Your task:
Look in the material below for the line holding "Source: Rummagene, which". Set it down exactly, with each later line up to and including the line holding "PLEKHA5, CAPZA3, ERAP1".

Record extracts:
+ + +

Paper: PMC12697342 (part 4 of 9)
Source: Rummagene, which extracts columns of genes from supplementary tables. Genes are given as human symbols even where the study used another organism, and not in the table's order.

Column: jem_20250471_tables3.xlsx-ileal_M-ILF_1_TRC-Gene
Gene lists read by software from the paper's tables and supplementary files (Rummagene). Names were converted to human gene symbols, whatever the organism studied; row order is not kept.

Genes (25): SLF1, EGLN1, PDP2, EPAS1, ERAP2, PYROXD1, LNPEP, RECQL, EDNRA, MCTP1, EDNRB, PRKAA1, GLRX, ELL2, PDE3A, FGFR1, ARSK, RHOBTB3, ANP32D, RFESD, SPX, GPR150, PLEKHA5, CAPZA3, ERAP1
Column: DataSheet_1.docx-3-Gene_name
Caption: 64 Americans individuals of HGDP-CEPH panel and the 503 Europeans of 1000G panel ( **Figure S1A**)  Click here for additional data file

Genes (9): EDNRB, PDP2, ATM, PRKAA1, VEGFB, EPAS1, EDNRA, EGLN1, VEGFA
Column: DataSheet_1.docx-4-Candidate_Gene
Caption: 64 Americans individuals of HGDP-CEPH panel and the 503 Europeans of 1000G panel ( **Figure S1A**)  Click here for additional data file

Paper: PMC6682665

+ + +

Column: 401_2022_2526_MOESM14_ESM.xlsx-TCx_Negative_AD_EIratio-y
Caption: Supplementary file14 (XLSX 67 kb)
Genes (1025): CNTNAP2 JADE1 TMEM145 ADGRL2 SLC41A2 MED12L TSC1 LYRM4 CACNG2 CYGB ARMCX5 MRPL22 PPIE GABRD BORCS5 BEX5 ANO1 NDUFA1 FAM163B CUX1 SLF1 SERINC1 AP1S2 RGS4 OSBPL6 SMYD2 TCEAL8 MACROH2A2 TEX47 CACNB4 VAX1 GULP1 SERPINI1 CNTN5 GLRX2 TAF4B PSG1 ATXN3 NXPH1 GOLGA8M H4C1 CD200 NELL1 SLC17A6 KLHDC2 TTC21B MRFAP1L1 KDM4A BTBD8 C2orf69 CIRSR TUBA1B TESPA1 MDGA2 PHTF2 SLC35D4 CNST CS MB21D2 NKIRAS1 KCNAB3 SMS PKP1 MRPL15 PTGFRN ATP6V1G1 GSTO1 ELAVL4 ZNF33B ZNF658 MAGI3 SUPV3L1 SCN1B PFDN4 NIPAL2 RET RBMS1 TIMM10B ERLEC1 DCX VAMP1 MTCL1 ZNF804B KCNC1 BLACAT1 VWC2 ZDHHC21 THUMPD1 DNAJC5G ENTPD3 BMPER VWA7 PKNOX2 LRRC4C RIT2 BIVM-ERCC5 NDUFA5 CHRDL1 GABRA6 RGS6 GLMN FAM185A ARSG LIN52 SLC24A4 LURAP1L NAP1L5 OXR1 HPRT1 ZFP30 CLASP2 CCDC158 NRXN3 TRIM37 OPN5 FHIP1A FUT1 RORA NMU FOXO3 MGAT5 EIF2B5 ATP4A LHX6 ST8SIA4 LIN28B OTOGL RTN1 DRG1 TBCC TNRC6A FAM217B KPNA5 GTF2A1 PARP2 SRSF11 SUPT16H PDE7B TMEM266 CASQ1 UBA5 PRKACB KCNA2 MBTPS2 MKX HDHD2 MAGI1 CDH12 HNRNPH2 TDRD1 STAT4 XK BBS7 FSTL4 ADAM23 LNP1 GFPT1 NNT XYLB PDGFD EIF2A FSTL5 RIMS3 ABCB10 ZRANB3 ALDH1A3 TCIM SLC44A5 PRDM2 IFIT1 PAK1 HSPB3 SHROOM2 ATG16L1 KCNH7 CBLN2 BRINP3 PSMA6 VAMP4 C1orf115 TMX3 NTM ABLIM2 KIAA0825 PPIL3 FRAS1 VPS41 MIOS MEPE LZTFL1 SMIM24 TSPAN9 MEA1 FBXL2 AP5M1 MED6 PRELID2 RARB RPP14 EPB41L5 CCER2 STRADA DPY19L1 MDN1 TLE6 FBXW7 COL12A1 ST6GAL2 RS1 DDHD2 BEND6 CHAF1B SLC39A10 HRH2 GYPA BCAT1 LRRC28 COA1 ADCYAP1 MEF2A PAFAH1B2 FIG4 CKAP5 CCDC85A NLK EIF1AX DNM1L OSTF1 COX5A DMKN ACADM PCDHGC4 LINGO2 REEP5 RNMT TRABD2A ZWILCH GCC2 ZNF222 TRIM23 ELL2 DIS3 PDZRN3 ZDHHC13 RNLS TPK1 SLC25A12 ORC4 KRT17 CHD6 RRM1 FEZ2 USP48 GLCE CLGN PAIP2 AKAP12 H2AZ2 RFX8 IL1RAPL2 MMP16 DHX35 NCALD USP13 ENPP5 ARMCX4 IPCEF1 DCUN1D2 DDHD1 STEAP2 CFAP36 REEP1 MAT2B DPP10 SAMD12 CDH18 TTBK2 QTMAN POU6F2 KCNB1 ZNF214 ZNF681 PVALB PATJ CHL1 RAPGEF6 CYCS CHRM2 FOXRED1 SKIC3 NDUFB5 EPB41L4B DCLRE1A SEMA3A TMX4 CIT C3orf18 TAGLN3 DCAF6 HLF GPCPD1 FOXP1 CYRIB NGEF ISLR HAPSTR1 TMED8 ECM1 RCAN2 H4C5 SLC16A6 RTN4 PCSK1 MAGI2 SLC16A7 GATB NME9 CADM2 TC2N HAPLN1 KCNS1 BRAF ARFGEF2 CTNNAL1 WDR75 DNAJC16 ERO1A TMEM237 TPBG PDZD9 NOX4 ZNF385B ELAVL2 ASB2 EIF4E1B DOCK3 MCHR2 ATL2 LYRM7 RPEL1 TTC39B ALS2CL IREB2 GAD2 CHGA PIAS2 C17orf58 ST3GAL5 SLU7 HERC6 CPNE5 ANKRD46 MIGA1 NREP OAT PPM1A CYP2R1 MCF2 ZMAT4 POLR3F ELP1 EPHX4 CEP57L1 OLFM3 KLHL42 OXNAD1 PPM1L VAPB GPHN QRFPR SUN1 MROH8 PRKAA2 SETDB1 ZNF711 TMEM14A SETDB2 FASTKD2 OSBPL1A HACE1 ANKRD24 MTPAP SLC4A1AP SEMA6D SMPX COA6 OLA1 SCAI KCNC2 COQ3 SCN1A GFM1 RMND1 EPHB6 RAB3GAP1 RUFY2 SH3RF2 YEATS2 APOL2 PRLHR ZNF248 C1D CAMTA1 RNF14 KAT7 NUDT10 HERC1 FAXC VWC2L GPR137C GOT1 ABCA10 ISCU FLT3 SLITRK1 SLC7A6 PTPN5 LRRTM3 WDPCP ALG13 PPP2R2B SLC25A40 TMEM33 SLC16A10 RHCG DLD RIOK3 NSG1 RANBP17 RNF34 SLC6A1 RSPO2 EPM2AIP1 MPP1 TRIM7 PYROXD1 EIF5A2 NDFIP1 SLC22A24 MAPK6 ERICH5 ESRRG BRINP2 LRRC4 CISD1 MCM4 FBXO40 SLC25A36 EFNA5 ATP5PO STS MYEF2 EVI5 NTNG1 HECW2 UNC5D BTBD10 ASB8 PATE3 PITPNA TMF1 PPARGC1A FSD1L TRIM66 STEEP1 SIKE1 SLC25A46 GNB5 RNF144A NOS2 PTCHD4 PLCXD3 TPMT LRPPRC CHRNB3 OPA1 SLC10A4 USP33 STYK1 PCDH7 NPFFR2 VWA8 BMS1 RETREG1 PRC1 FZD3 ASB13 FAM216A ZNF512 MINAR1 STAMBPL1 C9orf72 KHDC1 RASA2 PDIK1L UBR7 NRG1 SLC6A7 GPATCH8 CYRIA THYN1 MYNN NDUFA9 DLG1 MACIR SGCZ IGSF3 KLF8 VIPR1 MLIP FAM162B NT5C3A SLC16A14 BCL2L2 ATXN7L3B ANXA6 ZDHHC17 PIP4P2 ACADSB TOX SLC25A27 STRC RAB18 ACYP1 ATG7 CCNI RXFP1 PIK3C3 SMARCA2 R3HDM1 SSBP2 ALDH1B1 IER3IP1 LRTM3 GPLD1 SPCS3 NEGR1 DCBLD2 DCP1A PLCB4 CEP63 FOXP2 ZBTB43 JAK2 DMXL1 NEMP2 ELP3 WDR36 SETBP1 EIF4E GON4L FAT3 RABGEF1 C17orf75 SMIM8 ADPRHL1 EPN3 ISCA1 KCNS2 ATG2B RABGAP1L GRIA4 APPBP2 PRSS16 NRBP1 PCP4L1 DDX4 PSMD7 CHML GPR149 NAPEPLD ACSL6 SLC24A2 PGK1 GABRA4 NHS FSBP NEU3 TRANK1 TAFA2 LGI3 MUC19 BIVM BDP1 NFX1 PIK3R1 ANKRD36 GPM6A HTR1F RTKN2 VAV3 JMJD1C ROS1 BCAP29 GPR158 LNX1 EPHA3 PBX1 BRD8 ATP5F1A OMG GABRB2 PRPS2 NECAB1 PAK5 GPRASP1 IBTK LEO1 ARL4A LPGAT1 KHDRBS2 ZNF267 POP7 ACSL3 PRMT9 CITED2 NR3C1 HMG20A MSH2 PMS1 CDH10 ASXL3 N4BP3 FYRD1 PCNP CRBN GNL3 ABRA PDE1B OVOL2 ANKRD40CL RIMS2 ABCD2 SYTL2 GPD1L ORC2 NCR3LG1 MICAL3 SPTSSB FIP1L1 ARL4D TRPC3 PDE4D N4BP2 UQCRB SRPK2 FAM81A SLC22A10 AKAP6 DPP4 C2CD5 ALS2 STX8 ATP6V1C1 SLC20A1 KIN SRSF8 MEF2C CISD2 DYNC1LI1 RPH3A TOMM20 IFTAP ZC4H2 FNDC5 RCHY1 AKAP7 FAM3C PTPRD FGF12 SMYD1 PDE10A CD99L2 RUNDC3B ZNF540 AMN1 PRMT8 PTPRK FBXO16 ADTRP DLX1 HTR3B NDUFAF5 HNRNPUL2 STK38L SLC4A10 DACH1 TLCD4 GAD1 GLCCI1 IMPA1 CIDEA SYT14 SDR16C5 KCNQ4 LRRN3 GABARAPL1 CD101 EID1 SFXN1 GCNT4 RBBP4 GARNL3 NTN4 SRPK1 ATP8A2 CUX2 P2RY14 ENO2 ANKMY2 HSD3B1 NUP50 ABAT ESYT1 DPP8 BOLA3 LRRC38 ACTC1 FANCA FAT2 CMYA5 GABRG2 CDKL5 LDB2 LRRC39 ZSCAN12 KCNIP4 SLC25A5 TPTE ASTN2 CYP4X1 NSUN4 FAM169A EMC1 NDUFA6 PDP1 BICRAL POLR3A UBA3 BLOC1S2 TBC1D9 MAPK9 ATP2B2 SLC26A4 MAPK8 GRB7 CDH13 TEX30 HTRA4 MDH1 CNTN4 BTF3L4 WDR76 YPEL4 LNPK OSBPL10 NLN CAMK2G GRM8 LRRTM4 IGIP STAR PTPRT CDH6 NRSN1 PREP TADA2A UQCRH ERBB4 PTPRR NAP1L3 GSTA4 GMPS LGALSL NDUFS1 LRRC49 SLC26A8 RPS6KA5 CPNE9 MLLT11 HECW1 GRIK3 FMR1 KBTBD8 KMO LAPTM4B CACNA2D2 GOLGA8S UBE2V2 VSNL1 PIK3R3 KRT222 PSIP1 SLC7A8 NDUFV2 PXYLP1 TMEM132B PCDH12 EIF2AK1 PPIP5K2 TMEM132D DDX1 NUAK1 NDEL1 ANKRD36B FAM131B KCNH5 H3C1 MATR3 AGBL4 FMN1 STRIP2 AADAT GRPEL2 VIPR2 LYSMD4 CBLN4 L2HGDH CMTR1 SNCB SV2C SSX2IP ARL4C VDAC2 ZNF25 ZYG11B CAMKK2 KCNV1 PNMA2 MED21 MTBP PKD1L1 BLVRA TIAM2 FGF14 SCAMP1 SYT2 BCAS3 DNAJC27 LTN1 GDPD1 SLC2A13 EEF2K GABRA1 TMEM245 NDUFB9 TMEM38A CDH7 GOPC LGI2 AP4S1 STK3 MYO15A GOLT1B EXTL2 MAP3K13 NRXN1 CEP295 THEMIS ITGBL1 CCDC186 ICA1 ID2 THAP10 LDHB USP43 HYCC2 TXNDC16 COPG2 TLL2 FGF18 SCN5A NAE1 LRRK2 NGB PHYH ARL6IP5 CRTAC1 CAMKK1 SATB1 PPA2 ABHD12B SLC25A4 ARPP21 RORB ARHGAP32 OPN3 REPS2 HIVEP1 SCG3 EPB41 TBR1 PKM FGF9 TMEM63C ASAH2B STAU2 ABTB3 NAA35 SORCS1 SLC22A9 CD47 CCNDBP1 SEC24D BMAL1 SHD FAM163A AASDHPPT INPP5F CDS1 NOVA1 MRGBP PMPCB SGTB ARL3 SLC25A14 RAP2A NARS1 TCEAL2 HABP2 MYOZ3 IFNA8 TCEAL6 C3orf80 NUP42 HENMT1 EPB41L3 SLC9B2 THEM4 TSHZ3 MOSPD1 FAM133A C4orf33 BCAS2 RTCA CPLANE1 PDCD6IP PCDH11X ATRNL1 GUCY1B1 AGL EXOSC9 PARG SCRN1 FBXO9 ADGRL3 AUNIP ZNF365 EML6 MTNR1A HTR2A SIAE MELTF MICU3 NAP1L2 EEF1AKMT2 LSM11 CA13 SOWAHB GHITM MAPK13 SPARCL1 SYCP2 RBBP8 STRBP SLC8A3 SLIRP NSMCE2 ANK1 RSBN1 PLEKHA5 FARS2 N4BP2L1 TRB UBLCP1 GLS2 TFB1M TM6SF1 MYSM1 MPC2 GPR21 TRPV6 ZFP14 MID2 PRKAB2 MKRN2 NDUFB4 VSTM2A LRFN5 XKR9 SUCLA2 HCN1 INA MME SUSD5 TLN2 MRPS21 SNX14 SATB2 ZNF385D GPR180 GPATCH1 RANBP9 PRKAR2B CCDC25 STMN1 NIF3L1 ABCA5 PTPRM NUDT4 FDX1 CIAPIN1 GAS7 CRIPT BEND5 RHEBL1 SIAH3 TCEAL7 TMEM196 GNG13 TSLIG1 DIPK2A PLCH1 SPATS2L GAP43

+ + +

Task response:
Source: Rummagene, which extracts columns of genes from supplementary tables. Genes are given as human symbols even where the study used another organism, and not in the table's order.

Column: jem_20250471_tables3.xlsx-ileal_M-ILF_1_TRC-Gene
Gene lists read by software from the paper's tables and supplementary files (Rummagene). Names were converted to human gene symbols, whatever the organism studied; row order is not kept.

Genes (25): SLF1, EGLN1, PDP2, EPAS1, ERAP2, PYROXD1, LNPEP, RECQL, EDNRA, MCTP1, EDNRB, PRKAA1, GLRX, ELL2, PDE3A, FGFR1, ARSK, RHOBTB3, ANP32D, RFESD, SPX, GPR150, PLEKHA5, CAPZA3, ERAP1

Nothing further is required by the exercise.